*EXERCISE OBJECTIVE*. Repeat precisely the span of lines below that opens with the line containing "Lactosylceramide <=> Glucosylceramide." and closes with the line containing "One subsystem of", both included.

(PROVIDED DATA)

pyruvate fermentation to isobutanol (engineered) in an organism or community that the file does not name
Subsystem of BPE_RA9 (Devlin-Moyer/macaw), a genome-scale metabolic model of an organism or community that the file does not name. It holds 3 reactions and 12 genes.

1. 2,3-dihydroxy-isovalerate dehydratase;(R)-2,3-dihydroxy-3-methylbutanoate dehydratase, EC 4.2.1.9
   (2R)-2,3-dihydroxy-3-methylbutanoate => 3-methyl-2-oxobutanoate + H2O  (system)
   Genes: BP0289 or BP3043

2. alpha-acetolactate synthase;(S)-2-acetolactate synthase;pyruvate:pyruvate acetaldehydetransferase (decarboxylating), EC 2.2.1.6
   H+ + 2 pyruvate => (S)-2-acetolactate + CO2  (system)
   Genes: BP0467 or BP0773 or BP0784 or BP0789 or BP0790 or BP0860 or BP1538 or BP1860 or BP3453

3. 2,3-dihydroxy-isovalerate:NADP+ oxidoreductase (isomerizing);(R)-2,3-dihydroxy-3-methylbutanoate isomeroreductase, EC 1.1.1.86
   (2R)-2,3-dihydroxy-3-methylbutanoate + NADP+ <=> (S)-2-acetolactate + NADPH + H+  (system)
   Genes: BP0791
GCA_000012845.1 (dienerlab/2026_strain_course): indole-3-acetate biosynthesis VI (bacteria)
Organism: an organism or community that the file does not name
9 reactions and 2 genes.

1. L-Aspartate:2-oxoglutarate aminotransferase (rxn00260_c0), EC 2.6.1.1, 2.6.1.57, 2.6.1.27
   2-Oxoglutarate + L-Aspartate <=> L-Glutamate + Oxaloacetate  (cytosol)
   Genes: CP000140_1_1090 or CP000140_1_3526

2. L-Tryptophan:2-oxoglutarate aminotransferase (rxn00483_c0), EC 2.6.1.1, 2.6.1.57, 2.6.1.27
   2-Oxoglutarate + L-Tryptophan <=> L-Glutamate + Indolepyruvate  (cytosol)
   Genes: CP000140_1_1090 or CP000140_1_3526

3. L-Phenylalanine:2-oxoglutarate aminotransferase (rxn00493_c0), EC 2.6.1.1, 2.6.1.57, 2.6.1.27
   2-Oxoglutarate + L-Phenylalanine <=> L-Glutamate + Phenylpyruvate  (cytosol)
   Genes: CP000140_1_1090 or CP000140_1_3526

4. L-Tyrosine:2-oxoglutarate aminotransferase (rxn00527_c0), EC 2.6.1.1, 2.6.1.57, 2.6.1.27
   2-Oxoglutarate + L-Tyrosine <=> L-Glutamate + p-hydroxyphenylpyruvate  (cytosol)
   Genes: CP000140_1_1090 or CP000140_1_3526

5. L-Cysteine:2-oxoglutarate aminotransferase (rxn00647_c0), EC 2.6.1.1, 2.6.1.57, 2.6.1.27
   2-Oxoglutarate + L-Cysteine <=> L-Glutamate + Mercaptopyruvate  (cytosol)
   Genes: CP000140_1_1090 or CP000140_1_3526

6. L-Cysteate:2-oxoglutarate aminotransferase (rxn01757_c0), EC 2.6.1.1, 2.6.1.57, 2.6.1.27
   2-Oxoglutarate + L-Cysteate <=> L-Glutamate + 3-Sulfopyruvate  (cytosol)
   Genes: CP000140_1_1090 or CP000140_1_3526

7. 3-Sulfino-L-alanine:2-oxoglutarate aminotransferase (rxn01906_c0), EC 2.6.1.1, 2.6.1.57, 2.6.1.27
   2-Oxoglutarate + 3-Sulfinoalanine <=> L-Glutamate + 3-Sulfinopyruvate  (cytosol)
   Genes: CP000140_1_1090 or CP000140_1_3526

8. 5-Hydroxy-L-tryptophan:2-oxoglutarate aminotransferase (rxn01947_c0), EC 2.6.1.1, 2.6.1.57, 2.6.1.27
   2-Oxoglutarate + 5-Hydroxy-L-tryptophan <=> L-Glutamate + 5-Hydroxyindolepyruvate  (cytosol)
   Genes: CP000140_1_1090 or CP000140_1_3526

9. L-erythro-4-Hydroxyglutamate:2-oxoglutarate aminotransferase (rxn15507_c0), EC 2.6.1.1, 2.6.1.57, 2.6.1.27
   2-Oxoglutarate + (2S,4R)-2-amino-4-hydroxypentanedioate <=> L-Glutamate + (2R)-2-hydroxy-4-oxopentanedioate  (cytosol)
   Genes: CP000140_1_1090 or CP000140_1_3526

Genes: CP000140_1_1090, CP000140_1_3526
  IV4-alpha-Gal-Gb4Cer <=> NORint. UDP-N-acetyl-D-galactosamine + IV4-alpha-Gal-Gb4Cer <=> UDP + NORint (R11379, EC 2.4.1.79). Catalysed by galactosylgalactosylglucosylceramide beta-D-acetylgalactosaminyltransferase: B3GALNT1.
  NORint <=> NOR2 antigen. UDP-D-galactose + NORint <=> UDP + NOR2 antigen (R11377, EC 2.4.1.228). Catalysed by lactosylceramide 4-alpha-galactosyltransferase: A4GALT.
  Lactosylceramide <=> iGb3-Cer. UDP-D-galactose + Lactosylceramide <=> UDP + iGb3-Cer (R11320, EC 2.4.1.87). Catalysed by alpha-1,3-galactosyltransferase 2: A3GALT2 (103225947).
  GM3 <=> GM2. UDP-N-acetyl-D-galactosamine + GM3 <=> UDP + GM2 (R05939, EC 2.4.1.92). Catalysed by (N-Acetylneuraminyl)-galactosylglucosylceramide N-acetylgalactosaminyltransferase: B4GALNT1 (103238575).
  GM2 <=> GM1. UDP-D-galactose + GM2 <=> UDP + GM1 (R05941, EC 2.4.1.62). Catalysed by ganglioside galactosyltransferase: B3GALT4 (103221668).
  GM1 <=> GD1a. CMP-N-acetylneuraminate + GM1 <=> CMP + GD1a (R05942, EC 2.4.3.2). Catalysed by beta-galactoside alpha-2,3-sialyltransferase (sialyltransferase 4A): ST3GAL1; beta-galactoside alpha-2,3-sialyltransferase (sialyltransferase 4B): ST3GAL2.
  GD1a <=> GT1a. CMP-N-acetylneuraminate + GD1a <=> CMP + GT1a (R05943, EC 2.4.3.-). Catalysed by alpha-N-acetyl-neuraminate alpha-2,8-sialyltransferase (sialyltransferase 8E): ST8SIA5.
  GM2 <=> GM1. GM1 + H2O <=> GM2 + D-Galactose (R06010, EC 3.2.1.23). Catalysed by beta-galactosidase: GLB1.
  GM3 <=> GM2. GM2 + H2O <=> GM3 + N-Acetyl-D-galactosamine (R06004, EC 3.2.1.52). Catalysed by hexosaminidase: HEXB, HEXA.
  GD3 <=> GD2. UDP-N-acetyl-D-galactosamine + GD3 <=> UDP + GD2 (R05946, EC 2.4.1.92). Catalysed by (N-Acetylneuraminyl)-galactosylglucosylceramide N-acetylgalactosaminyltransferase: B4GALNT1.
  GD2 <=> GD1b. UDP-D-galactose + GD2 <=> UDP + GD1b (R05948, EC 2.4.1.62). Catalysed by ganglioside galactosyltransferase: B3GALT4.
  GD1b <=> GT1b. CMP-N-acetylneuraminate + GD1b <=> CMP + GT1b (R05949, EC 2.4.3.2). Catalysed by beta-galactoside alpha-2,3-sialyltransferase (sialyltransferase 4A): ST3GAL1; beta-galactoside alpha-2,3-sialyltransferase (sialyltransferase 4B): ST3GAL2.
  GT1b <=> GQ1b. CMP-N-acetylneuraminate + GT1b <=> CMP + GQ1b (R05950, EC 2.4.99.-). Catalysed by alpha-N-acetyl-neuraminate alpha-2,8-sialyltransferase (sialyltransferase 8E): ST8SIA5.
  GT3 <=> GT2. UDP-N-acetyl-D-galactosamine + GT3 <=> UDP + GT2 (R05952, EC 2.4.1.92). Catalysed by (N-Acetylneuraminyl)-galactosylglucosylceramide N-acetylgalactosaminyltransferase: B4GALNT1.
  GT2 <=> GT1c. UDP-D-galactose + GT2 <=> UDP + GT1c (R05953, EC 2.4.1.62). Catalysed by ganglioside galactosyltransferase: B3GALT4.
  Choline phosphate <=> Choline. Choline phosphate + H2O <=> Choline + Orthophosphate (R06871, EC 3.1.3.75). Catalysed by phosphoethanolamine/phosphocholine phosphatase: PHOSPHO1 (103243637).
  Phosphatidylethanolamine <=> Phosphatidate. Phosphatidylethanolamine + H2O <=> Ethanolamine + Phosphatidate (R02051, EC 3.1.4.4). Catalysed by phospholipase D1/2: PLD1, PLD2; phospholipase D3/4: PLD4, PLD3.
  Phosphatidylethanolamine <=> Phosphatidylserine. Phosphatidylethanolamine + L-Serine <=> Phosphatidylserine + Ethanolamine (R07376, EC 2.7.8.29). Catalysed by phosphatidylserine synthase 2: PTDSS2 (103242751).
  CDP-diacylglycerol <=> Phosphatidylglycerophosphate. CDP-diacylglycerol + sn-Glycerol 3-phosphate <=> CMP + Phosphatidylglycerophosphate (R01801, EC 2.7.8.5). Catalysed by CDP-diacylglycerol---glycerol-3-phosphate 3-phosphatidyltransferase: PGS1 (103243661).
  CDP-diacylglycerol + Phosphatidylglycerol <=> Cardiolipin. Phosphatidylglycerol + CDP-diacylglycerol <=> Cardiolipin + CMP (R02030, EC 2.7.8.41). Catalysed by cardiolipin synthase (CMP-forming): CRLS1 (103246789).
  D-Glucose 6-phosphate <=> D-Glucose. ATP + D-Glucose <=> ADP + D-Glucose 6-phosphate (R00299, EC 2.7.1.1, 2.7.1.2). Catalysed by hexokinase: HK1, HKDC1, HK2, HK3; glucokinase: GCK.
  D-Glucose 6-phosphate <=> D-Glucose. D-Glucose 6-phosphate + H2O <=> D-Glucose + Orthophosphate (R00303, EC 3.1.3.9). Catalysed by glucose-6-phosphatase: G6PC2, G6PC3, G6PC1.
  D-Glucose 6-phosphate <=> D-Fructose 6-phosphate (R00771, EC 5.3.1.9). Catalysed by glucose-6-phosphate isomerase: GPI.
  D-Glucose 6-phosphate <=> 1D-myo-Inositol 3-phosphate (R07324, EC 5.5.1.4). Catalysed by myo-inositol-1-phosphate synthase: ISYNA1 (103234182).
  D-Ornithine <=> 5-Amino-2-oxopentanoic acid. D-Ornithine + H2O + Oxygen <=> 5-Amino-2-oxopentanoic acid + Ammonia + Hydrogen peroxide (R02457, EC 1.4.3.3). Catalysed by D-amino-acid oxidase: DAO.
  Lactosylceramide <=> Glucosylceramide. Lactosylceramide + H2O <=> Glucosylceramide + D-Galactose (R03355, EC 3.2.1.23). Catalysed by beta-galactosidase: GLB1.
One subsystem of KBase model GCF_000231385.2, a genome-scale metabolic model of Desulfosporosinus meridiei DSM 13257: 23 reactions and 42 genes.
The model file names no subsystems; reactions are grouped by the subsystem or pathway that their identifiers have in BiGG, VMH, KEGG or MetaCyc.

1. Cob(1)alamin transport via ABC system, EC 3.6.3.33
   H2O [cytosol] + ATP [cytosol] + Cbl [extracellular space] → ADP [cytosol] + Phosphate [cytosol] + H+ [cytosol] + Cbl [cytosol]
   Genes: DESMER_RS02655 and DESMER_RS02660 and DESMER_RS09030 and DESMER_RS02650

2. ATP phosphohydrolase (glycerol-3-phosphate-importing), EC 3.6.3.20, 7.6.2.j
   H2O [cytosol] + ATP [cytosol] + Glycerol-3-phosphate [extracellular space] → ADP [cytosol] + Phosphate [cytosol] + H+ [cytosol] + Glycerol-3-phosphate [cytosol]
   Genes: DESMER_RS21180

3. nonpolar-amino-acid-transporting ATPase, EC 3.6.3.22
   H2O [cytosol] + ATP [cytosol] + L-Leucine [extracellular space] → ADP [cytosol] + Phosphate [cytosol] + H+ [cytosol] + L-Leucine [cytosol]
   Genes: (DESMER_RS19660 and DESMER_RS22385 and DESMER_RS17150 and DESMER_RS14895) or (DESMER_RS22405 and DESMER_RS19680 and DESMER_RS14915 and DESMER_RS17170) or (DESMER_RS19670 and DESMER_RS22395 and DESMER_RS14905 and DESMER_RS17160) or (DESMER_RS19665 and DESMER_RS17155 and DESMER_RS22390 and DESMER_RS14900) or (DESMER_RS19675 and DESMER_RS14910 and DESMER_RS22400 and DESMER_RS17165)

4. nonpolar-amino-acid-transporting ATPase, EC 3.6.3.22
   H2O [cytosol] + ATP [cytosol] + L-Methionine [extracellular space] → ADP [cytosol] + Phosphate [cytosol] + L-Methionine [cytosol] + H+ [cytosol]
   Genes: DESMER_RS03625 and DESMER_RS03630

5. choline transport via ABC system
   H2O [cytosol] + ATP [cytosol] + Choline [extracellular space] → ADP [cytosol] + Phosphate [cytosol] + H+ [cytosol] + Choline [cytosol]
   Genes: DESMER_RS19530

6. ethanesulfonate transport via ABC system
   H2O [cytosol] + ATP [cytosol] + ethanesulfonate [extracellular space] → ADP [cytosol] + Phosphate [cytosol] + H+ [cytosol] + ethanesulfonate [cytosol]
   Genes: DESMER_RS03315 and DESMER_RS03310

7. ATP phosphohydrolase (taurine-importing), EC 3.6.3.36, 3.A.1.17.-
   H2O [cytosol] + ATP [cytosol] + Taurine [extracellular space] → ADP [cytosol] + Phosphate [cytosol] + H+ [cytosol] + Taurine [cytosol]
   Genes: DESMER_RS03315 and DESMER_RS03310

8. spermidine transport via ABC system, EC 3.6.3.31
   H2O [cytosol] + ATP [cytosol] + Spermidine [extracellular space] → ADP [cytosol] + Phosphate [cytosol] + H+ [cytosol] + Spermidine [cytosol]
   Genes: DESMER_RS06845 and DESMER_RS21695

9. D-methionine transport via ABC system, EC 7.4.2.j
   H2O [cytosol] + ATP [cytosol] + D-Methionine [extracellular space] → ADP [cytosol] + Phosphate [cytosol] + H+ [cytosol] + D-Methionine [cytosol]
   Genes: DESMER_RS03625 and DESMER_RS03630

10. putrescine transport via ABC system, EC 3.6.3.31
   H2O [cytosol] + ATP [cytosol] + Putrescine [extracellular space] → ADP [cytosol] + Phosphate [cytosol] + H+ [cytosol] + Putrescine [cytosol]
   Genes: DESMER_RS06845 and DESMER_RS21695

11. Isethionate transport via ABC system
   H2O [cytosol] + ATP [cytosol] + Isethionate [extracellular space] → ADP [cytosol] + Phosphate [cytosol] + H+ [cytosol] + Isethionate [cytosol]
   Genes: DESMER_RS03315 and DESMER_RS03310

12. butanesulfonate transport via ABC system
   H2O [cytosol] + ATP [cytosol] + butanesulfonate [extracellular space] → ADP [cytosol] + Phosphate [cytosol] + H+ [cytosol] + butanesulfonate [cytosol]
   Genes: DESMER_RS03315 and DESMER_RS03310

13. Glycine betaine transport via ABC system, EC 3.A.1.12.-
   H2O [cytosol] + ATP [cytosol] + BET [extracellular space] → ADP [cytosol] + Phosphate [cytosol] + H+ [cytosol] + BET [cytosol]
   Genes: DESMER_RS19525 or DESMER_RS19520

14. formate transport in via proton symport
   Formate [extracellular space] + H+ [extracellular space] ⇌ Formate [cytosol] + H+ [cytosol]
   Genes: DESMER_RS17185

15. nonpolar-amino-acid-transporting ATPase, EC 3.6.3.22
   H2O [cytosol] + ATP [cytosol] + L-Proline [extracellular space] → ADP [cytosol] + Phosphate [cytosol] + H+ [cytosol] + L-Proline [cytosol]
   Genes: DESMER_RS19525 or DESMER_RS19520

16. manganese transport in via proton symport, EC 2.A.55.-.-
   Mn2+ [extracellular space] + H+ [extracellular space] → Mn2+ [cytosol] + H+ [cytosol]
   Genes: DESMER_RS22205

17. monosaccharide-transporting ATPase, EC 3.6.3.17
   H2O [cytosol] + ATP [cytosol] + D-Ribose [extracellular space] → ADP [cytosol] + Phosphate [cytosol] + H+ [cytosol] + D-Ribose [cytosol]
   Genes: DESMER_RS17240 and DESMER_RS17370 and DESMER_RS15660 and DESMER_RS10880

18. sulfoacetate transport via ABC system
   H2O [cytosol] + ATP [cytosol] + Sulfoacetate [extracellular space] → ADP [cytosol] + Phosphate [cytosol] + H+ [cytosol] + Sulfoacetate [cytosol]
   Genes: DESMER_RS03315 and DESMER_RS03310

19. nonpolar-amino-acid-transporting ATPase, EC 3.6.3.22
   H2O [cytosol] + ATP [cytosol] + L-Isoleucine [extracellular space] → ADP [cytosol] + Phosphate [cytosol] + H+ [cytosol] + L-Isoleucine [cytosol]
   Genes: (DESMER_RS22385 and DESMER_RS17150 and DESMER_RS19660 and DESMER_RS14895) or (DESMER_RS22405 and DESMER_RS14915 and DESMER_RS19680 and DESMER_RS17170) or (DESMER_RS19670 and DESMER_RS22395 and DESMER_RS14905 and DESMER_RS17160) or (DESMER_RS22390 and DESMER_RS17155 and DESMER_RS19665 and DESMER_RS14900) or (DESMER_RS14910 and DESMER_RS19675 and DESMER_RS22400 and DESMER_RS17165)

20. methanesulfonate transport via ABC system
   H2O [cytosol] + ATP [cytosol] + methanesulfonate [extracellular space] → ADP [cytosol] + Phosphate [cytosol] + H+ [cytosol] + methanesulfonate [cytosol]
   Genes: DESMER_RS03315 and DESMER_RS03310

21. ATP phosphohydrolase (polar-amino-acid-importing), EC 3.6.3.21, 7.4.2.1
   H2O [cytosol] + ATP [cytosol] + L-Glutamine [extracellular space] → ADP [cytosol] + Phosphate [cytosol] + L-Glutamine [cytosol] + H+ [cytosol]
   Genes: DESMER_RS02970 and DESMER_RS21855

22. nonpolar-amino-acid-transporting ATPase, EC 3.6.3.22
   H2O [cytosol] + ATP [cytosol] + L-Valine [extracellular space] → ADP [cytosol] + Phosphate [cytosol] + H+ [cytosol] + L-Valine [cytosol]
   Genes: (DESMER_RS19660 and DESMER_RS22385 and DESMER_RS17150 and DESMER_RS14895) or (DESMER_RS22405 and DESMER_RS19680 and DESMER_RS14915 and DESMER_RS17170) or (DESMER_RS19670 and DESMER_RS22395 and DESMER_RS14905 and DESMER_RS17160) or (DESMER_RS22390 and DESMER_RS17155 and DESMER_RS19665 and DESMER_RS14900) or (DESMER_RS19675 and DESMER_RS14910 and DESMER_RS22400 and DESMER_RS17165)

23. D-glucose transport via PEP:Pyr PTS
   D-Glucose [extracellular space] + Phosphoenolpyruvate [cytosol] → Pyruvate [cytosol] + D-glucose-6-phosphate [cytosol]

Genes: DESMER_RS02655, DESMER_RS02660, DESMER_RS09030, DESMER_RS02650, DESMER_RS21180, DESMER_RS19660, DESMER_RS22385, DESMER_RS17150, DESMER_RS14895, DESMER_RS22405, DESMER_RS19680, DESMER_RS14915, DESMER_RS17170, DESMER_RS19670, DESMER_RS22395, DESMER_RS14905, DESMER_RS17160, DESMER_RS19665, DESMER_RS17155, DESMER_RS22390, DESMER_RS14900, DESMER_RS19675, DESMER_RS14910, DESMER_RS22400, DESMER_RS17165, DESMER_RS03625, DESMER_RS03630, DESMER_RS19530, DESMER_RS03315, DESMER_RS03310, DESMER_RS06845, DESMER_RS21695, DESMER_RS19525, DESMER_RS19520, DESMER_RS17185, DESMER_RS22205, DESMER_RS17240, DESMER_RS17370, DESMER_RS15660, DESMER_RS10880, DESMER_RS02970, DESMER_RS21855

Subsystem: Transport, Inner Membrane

(End PROVIDED DATA)

*EXPECTED ANSWER*.
  Lactosylceramide <=> Glucosylceramide. Lactosylceramide + H2O <=> Glucosylceramide + D-Galactose (R03355, EC 3.2.1.23). Catalysed by beta-galactosidase: GLB1.
One subsystem of KBase model GCF_000231385.2, a genome-scale metabolic model of Desulfosporosinus meridiei DSM 13257: 23 reactions and 42 genes.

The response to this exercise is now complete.